Las mujeres que recorren el mundo a partir de la segunda mitad del siglo XIX constituyen un catálogo rutilante: aventureras empeñadas en dar la vuelta al mundo, espías, escritoras, misioneras, periodistas, aviadoras, artistas, enfermeras, sufragistas, fotógrafas, científicas… A diferencia de sus homólogos masculinos en trance de construir el pensamiento orientalista —esa estructura mental del patriarcado colonialista eurocéntrico—, estas mujeres adoptarán —en general— una mirada mucho más matizada y su manera de describir al otro será menos abstracta y prejuiciosa, más cercana y comprometida con lo que viven y ven.

La curiosidad es una inspiración muy arraigada que impulsa a cualquier ser humano al encuentro con lo desconocido, al viaje. A pesar de que la historia haya sido escrita con la goma borradora masculina, hay muestras de que las mujeres no fueron ajenas al estímulo del viaje en todo tiempo y lugar. En el siglo IV vivió Egeria, una dama hispana, de muy probable origen gallego o leonés, que dejó constancia de un itinerario a Tierra Santa [id est, Palestina] en un texto conocido como Peregrinatio Egeriae, escrito en latín vulgar, el modo popular de hablar el latín, que vendría a ser una especie de protorromance, el paso intermedio entre el latín más o menos clásico y el castellano arcaico (o gallego o leonés o catalán o cualquier otra modalidad románica a que dio origen el latín).

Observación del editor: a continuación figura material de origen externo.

seed:Tryptophan synthesis/Chorismate to Tryptophan in Pseudomonas putida KT2440
Subsystem of Pseudomonas putida KT2440 merged with RP_model_1_4 (brsynth/rptools), a genome-scale metabolic model of Pseudomonas putida KT2440. It holds 8 reactions and 8 genes.

1. R166F3A71, EC 4.1.2.8, 4.2.1.20
   indole + D-glyceraldehyde 3-phosphate ⇌ (1S,2R)-1-C-(indol-3-yl)glycerol 3-phosphate  (cytoplasm)
   Genes: TRPA_PSEPK

2. R14957F70, EC 4.2.1.20
   H2O + D-glyceraldehyde 3-phosphate + L-tryptophan ⇌ L-serine + (1S,2R)-1-C-(indol-3-yl)glycerol 3-phosphate  (cytoplasm)
   Genes: TRPA_PSEPK and TRPB_PSEPK

3. RA28EF8C0, EC 4.2.1.122, 4.2.1.20
   indole + L-serine → H2O + L-tryptophan  (cytoplasm)
   Genes: TRPB_PSEPK

4. R19DC042B, EC 5.3.1.24
   1-(2-carboxyphenylamino)-1-deoxy-D-ribulose 5-phosphate ⇌ N-(5-phospho-beta-D-ribosyl)anthranilate  (cytoplasm)
   Genes: TRPF_PSEPK

5. R23B5E05B, EC 5.3.1.16
   1-(5-phospho-beta-D-ribosyl)-5-[(5-phospho-beta-D-ribosylamino)methylideneamino]imidazole-4-carboxamide → 5-[(5-phospho-1-deoxy-D-ribulos-1-ylimino)methylamino]-1-(5-phospho-beta-D-ribosyl)imidazole-4-carboxamide  (cytoplasm)
   Genes: HIS4_PSEPK

6. R56C031C8, EC 4.1.1.48
   H(+) + 1-(2-carboxyphenylamino)-1-deoxy-D-ribulose 5-phosphate → CO2 + H2O + (1S,2R)-1-C-(indol-3-yl)glycerol 3-phosphate  (cytoplasm)
   Genes: TRPC_PSEPK

7. REB98E4CB, EC 4.1.3.27
   chorismate + L-glutamine → H(+) + anthranilate + pyruvate + L-glutamate  (cytoplasm)
   Genes: Q88QR8_PSEPK and Q88QS1_PSEPK

8. R10DA26CA, EC 2.4.2.18
   anthranilate + 5-phospho-alpha-D-ribose 1-diphosphate → diphosphate + N-(5-phospho-beta-D-ribosyl)anthranilate  (cytoplasm)
   Genes: TRPD_PSEPK
# Vitamin B6 metabolism - Microbacterium sp. BH-3-3-3
KEGG pathway mih00750
Organism: Microbacterium sp. BH-3-3-3 (Prokaryotes > Bacteria > Actinomycetota > Microbacterium)
Class: Metabolism > Metabolism of cofactors and vitamins

Reactions:
2-Oxo-3-hydroxy-4-phosphobutanoate <=> O-Phospho-4-hydroxy-L-threonine. O-Phospho-4-hydroxy-L-threonine + 2-Oxoglutarate <=> 2-Oxo-3-hydroxy-4-phosphobutanoate + L-Glutamate (R05085, EC 2.6.1.52). Catalysed by phosphoserine aminotransferase: BJP65_14150.
Pyridoxine phosphate => Pyridoxal phosphate. Pyridoxine phosphate + Oxygen <=> Hydrogen peroxide + Pyridoxal phosphate (R00278, EC 1.4.3.5). Catalysed by pyridoxamine 5'-phosphate oxidase: BJP65_07795, BJP65_09345.
D-Ribose 5-phosphate + D-Glyceraldehyde 3-phosphate + L-Glutamine => Pyridoxal phosphate. D-Ribose 5-phosphate + D-Glyceraldehyde 3-phosphate + L-Glutamine <=> Pyridoxal phosphate + L-Glutamate + 3 H2O + Orthophosphate (R10089, EC 4.3.3.6). Catalysed by pyridoxal 5'-phosphate synthase pdxS subunit: BJP65_01355; pyridoxal 5'-phosphate synthase pdxT subunit: BJP65_01360.
O-Phospho-4-hydroxy-L-threonine => 4-Hydroxy-L-threonine. O-Phospho-4-hydroxy-L-threonine + H2O <=> 4-Hydroxy-L-threonine + Orthophosphate (R05086, EC 4.2.3.1). Catalysed by threonine synthase: BJP65_04060.
Pyridoxal => Pyridoxal phosphate. ATP + Pyridoxal <=> ADP + Pyridoxal phosphate (R00174, EC 2.7.1.35). Catalysed by pyridoxine kinase: BJP65_01345.
Pyridoxine <=> Pyridoxal. Pyridoxine + Oxygen <=> Pyridoxal + Hydrogen peroxide (R01711, EC 1.4.3.5). Catalysed by pyridoxamine 5'-phosphate oxidase: BJP65_07795, BJP65_09345.
Pyridoxine => Pyridoxine phosphate. ATP + Pyridoxine <=> ADP + Pyridoxine phosphate (R01909, EC 2.7.1.35). Catalysed by pyridoxine kinase: BJP65_01345.
Pyridoxamine phosphate => Pyridoxal phosphate. Pyridoxamine phosphate + H2O + Oxygen <=> Pyridoxal phosphate + Ammonia + Hydrogen peroxide (R00277, EC 1.4.3.5). Catalysed by pyridoxamine 5'-phosphate oxidase: BJP65_07795, BJP65_09345.
Pyridoxamine <=> Pyridoxal. Pyridoxamine + H2O + Oxygen <=> Pyridoxal + Ammonia + Hydrogen peroxide (R01710, EC 1.4.3.5). Catalysed by pyridoxamine 5'-phosphate oxidase: BJP65_07795, BJP65_09345.
Pyridoxamine => Pyridoxamine phosphate. ATP + Pyridoxamine <=> ADP + Pyridoxamine phosphate (R02493, EC 2.7.1.35). Catalysed by pyridoxine kinase: BJP65_01345.

Modules complete in this genome:
Pyridoxal phosphate biosynthesis, R5P + glyceraldehyde-3P + glutamine => pyridoxal-P (M00916)
GCA_002959915.1 (dienerlab/2026_strain_course): reductive monocarboxylic acid cycle
Organism: an organism or community that the file does not name
3 reactions and 1 gene.

reaction | equation | compartment | EC | gene rule | PMID
rxn04794_c0: propanoyl-CoA:formate C-propanoyltransferase | CoA + 2-Oxobutyrate → Formate + Propionyl-CoA | cytosol | 2.3.1.54 | PPDE01000005_1_93 | -
rxn00157_c0: Acetyl-CoA:formate C-acetyltransferase | Pyruvate + CoA → Acetyl-CoA + Formate | cytosol | 2.3.1.54 | PPDE01000005_1_93 | -
rxn05938_c0: pyruvate ferredoxin oxidoreductase | H+ + CO2 + Acetyl-CoA + 2 Reducedferredoxin ⇌ Pyruvate + CoA + 2 Oxidizedferredoxin | cytosol | 1.2.7.1 | - | -
[Reaction sequence 2]
1. 5-Phospho-alpha-D-ribose 1-diphosphate <=> 1-(5-Phospho-D-ribosyl)-ATP. 1-(5-Phospho-D-ribosyl)-ATP + Diphosphate <=> ATP + 5-Phospho-alpha-D-ribose 1-diphosphate (R01071, EC 2.4.2.17). Catalysed by ATP phosphoribosyltransferase: AOC05_05530.
2. 1-(5-Phospho-D-ribosyl)-ATP <=> Phosphoribosyl-AMP. 1-(5-Phospho-D-ribosyl)-ATP + H2O <=> Phosphoribosyl-AMP + Diphosphate (R04035, EC 3.6.1.31). Catalysed by phosphoribosyl-ATP pyrophosphohydrolase: hisE (AOC05_05525).
3. Phosphoribosyl-AMP <=> 5-(5-Phospho-D-ribosylaminoformimino)-1-(5-phosphoribosyl)-imidazole-4-carboxamide. Phosphoribosyl-AMP + H2O <=> 5-(5-Phospho-D-ribosylaminoformimino)-1-(5-phosphoribosyl)-imidazole-4-carboxamide (R04037, EC 3.5.4.19). Catalysed by phosphoribosyl-AMP cyclohydrolase: AOC05_05545.
4. 5-(5-Phospho-D-ribosylaminoformimino)-1-(5-phosphoribosyl)-imidazole-4-carboxamide <=> N-(5'-Phospho-D-1'-ribulosylformimino)-5-amino-1-(5''-phospho-D-ribosyl)-4-imidazolecarboxamide (R04640, EC 5.3.1.16). Catalysed by phosphoribosyl isomerase A: AOC05_04040.
5. N-(5'-Phospho-D-1'-ribulosylformimino)-5-amino-1-(5''-phospho-D-ribosyl)-4-imidazolecarboxamide <=> D-erythro-1-(Imidazol-4-yl)glycerol 3-phosphate. N-(5'-Phospho-D-1'-ribulosylformimino)-5-amino-1-(5''-phospho-D-ribosyl)-4-imidazolecarboxamide + L-Glutamine <=> D-erythro-1-(Imidazol-4-yl)glycerol 3-phosphate + 1-(5'-Phosphoribosyl)-5-amino-4-imidazolecarboxamide + L-Glutamate (R04558, EC 4.3.2.10). Catalysed by imidazole glycerol-phosphate synthase subunit HisF: AOC05_05535; imidazole glycerol-phosphate synthase subunit HisH: AOC05_04035.
6. D-erythro-1-(Imidazol-4-yl)glycerol 3-phosphate <=> 3-(Imidazol-4-yl)-2-oxopropyl phosphate. D-erythro-1-(Imidazol-4-yl)glycerol 3-phosphate <=> 3-(Imidazol-4-yl)-2-oxopropyl phosphate + H2O (R03457, EC 4.2.1.19). Catalysed by imidazoleglycerol-phosphate dehydratase: AOC05_04030.
7. 3-(Imidazol-4-yl)-2-oxopropyl phosphate <=> L-Histidinol phosphate. L-Histidinol phosphate + 2-Oxoglutarate <=> 3-(Imidazol-4-yl)-2-oxopropyl phosphate + L-Glutamate (R03243, EC 2.6.1.9). Catalysed by histidinol-phosphate aminotransferase: AOC05_04025, AOC05_14965.
8. L-Histidinol phosphate <=> L-Histidinol. L-Histidinol phosphate + H2O <=> L-Histidinol + Orthophosphate (R03013, EC 3.1.3.15). Catalysed by histidinol-phosphatase: AOC05_10515.
9. L-Histidinol <=> L-Histidinal. L-Histidinol + NAD+ <=> L-Histidinal + NADH + H+ (R03012, EC 1.1.1.23). Catalysed by histidinol dehydrogenase: AOC05_04765.
10. L-Histidinal <=> L-Histidine. L-Histidinal + H2O + NAD+ <=> L-Histidine + NADH + H+ (R01163, EC 1.1.1.23). Catalysed by histidinol dehydrogenase: AOC05_04765.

Suele afirmarse que siempre estuvo erizado de dificultades adicionales el desplazamiento de mujeres por países lejanos, como demuestran los casos de Mary Montagu (1689-1762), un icono feminista en la actualidad, cuyas apreciaciones y escritos hubieron de esperar al siglo XX para ser conocidos; o el de la botánica Jeanne Baret (1740-1807), que solo travestida de hombre pudo escapar a la vigilancia patriarcal y culminar su viaje científico. Sin embargo, la gran dama viajera del siglo XX —que fue sin duda Jan Morris (1926-2020)— opinaba que, siendo mujer, era mucho más fácil y seguro el viaje: las mujeres ayudan siempre a las mujeres (la sororidad). Y Jan Morris sabía muy bien de lo que hablaba, puesto que viajó como hombre y, posteriormente, tras un cambio de sexo, como mujer.

Será ya muy avanzado el siglo XIX cuando comencemos a visibilizar a una pléyade impresionante de féminas trotamundos que, además de las proezas espaciales que suponen sus peregrinajes por comarcas apenas abiertas al tránsito de extranjeros, supieron dejar testimonio en muy decisivas obras, en forma de memorias, novelas, cartas, ensayos, pinturas y fotografías. Así, a modo de ejemplo, podríamos recordar a algunas de estas indomables y espléndidas mujeres: Gertrude Bell (1868-1926), una especie de Lawrence de Arabia, antisufragista, espía y suicida; Alexandra David-Néel (1868-1969), la primera mujer que accedió al Tíbet; Amelia Earhart (1897-1937), aviadora desaparecida en el Pacífico con su avión; Isabella Bird Bishop (1831-1904), exploradora y fotógrafa, amiga de Constance Gordon-Cumming (1837-1924), escritora y pintora de paisajes y acuarelas; Nellie Bly (1864-1922), pionera del periodismo de denuncia, que compitió en dar la vuelta al mundo con otra periodista viajera, Elisabeth Bisland (1861-1929); la letona Annie Londonderry (1870-1947), que también dio la vuelta al mundo en bicicleta; la chilena Maipina de la Barra (1834-1904) recorrió Europa y América y dejó constancia de su preocupación por la educación de la mujer; Mildred Cable (1878-1952), Francisca French (1871-1960) y Evangeline French (1869-1960), un trío de misioneras protestantes que, tras salir de China, recorrieron solas en su carromato la ruta de la seda por Asia Central; Marianne North (1830-1890), bióloga y artista botánica, pintora y viajera impenitente por todo el mundo; Freya Stark (1893-1993), autora de 25 libros, la mayoría sobre sus viajes por Medio Oriente, Afganistán y Arabia; Annemarie Schwarzenbach (1908-1942), arqueóloga y novelista, acompañada en su viaje a España por la fotógrafa Marianne Breslau (1909-2001) y en Afganistán por la escritora y fotógrafa viajera Ella Maillart (1903-1997); o la mítica Isabelle Eberhardt (1877-1904), joven suiza convertida al islam y viajera por el norte de África. Cada una de las mencionadas en este corto elenco merecería, por su vida asombrosa y por su obra extraordinaria, una pormenorizada atención; de hecho, a varias de ellas ya se les han dedicado filmes, ensayos y biografías que relatan una existencia rica, única, libre.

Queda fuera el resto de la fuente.